Record excerpts START

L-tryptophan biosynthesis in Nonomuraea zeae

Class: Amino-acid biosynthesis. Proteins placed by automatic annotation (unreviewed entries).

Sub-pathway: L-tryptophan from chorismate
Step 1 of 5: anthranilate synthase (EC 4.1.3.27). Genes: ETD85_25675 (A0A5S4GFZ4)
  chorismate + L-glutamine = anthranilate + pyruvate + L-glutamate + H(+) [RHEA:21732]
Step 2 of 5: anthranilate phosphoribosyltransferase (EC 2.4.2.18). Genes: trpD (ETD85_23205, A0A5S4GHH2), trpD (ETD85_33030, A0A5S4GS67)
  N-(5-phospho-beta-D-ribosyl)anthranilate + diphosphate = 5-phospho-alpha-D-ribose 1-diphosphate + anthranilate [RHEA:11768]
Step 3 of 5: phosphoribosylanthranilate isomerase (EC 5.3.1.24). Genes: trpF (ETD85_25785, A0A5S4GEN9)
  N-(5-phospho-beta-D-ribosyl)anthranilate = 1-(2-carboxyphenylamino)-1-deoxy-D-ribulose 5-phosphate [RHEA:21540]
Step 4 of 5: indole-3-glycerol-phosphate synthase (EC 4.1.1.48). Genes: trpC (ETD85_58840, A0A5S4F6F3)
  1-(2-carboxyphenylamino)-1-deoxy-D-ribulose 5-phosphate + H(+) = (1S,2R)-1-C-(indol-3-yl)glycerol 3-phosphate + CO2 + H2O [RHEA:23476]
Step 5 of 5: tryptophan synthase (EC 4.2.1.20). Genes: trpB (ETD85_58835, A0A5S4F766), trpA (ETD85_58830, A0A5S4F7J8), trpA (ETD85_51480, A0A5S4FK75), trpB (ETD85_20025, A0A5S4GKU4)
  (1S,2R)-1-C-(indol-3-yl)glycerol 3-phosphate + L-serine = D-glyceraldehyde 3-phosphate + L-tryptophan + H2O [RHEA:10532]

Record excerpts END

=== What you are asked to do ===
Your reply must consist solely of the number of lines in the data that contain the word "carboxyphenylamino".

=== Output ===
2